Откуда у матери столько сил, чтобы выскоблить стол? За белый выскобленный стол она будет держаться до последнего.
«Пока свет в глазах не померкнет…»
Руки у матери покрасневшие, в трещинках. Вижу, они застыли на столе в ожидании. Сидя за выскобленным матерью столом, чувствую какую-то неловкость. Под конец не знаю, куда мне деваться. Хоть сейчас вставай и отправляйся в Ригу. Нет, это мальчишество, буду сидеть с ними сегодня, пока сами не отпустят. Они поднимутся из-за стола, тогда встану и я.
Господи, ведь я люблю этого долговязого, измученного болезнью старика!
Внезапная и запоздалая провиденция… Объясни, пожалуйста, милый, значение слова «провиденция»? Откуда оно ко мне прилипло? Это нечто вроде прозрения?
Сыновняя любовь к отцу… До слез больно, что она пришла так поздно.
«Ни в какие ворота не лезет!»
Очки у него сползли на самый кончик носа, смотрит на меня стариковскими вылинявшими глазами. А ведь таким когда-то был молодцом.
— Мне всегда легко, потому что умею жить без оглядки! — говаривал он частенько. — Не было счастья, так несчастье помогло: мельница сгорела, теперь, пожалуй, с чистой совестью могу в колхоз записаться!
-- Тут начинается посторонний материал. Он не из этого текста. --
  Phosphatidylinositol-3,4,5-trisphosphate <=> 1-Phosphatidyl-1D-myo-inositol 3,4-bisphosphate. Phosphatidylinositol-3,4,5-trisphosphate + H2O <=> 1-Phosphatidyl-1D-myo-inositol 3,4-bisphosphate + Orthophosphate (R09827, EC 3.1.3.36). Catalysed by inositol polyphosphate 5-phosphatase INPP5B/F: 100177344; inositol polyphosphate 5-phosphatase INPP5E: 100180050; synaptojanin: 100177642.
  Leukotriene C4 <=> Leukotriene D4. Leukotriene C4 + H2O <=> Leukotriene D4 + L-Glutamate (R09875, EC 3.4.19.14). Catalysed by gamma-glutamyltranspeptidase / glutathione hydrolase / leukotriene-C4 hydrolase: 100181985, 100182976, 100186107.
  1D-chiro-Inositol <=> 1-Keto-D-chiro-inositol. 1D-chiro-Inositol + NAD+ <=> 1-Keto-D-chiro-inositol + NADH + H+ (R09951, EC 1.1.1.369). Catalysed by myo-inositol 2-dehydrogenase / D-chiro-inositol 1-dehydrogenase: 100178609, 100181790.
  2,3-Epoxymenaquinone <=> Menaquinol. 2,3-Epoxymenaquinone + Gla protein + H2O <=> Menaquinol + Gla protein precursor + CO2 + Oxygen (R09991, EC 4.1.1.90). Catalysed by vitamin K-dependent gamma-carboxylase: ggcx.
  2,3-Epoxymenaquinone <=> Menaquinone. 2,3-Epoxymenaquinone + Dithiothreitol <=> Menaquinone + Oxidized dithiothreitol + H2O (R09992, EC 1.17.4.4). Catalysed by vitamin-K-epoxide reductase (warfarin-sensitive): 100178185, vkor.
  Linamarin <=> Acetone cyanohydrin. Linamarin + H2O <=> Acetone cyanohydrin + beta-D-Glucose (R10040, EC 3.2.1.21). Catalysed by beta-glucosidase: 100182860.
  (2-Amino-1-hydroxyethyl)phosphonate <=> Glycine. (2-Amino-1-hydroxyethyl)phosphonate + Oxygen <=> Glycine + Orthophosphate (R10722, EC 1.13.11.78). Catalysed by 2-amino-1-hydroxyethylphosphonate dioxygenase (glycine-forming): 101242664.
  Very-long-chain (3R)-3-hydroxyacyl-CoA <=> Very-long-chain 3-oxoacyl-CoA. Very-long-chain (3R)-3-hydroxyacyl-CoA + NADP+ <=> Very-long-chain 3-oxoacyl-CoA + NADPH + H+ (R10826, EC 1.1.1.330). Catalysed by 17beta-estradiol 17-dehydrogenase / very-long-chain 3-oxoacyl-CoA reductase: 100175026, 100176329, 445663.
  Very-long-chain (3R)-3-hydroxyacyl-CoA <=> Very-long-chain trans-2,3-dehydroacyl-CoA. Very-long-chain (3R)-3-hydroxyacyl-CoA <=> Very-long-chain trans-2,3-dehydroacyl-CoA + H2O (R10827, EC 4.2.1.134). Catalysed by very-long-chain (3R)-3-hydroxyacyl-CoA dehydratase: 100175762, 100184399.
  1-Phosphatidyl-1D-myo-inositol 3,5-bisphosphate <=> 1-Phosphatidyl-1D-myo-inositol 5-phosphate. 1-Phosphatidyl-1D-myo-inositol 3,5-bisphosphate + H2O <=> 1-Phosphatidyl-1D-myo-inositol 5-phosphate + Orthophosphate (R10928, EC 3.1.3.95). Catalysed by myotubularin-related protein 1/2: 100182371; myotubularin-related protein 6/7/8: 100186111; myotubularin-related protein 14: 100186380.
  1-Phosphatidyl-1D-myo-inositol 5-phosphate <=> 1-Phosphatidyl-D-myo-inositol 4,5-bisphosphate. ATP + 1-Phosphatidyl-1D-myo-inositol 5-phosphate <=> ADP + 1-Phosphatidyl-D-myo-inositol 4,5-bisphosphate (R05803, EC 2.7.1.149). Catalysed by 1-phosphatidylinositol-5-phosphate 4-kinase: 100175764.
  (S)-2-Aminobutanoate <=> 2-Oxobutanoate. (S)-2-Aminobutanoate + 2-Oxoglutarate <=> 2-Oxobutanoate + L-Glutamate (R10991, EC 2.6.1.42). Catalysed by branched-chain amino acid aminotransferase: 100183647.
  (S)-2-Aminobutanoate <=> 2-Oxobutanoate. L-Alanine + 2-Oxobutanoate <=> Pyruvate + (S)-2-Aminobutanoate (R10992, EC 2.6.1.44). Catalysed by alanine-glyoxylate transaminase / (R)-3-amino-2-methylpropionate-pyruvate transaminase: 100178847.
  (S)-2-Aminobutanoate <=> gamma-L-Glutamyl-L-2-aminobutyrate. ATP + L-Glutamate + (S)-2-Aminobutanoate <=> ADP + Orthophosphate + gamma-L-Glutamyl-L-2-aminobutyrate (R10993, EC 6.3.2.2). Catalysed by glutamate---cysteine ligase catalytic subunit: 100176979, 100183522, 100184427; glutamate---cysteine ligase regulatory subunit: 100185904.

Если бы он мог жизнь повернуть вспять и начать все заново от той самой точки? Дал бы он Балиню мешок муки?
Мать уверяет: вся хворь и прочие напасти у отца начались с того погорельного дня. «В тот день» у него все внутри заледенело. Потом оттаивал с помощью водки.
Глупости, человек сильнее, чем сам о себе думает!
Человек хрупок, как тростинка, вмиг переломится, если грубо прикоснуться…
Можно ли сломить человека, словно прутик на дороге?
Надавил — и нет его, подавай следующего!
Человеку велели заложить руки за голову и встать к стенке. Жаждой измученный африканец, голодом измученный… Ежеминутно рождаются, умирают, с жестокостью убивают и в муках рождают — в стерильных клиниках, в хижинах из пальмовых листьев, в сумрачных крестьянских избах, в юртах, на кораблях посреди океана…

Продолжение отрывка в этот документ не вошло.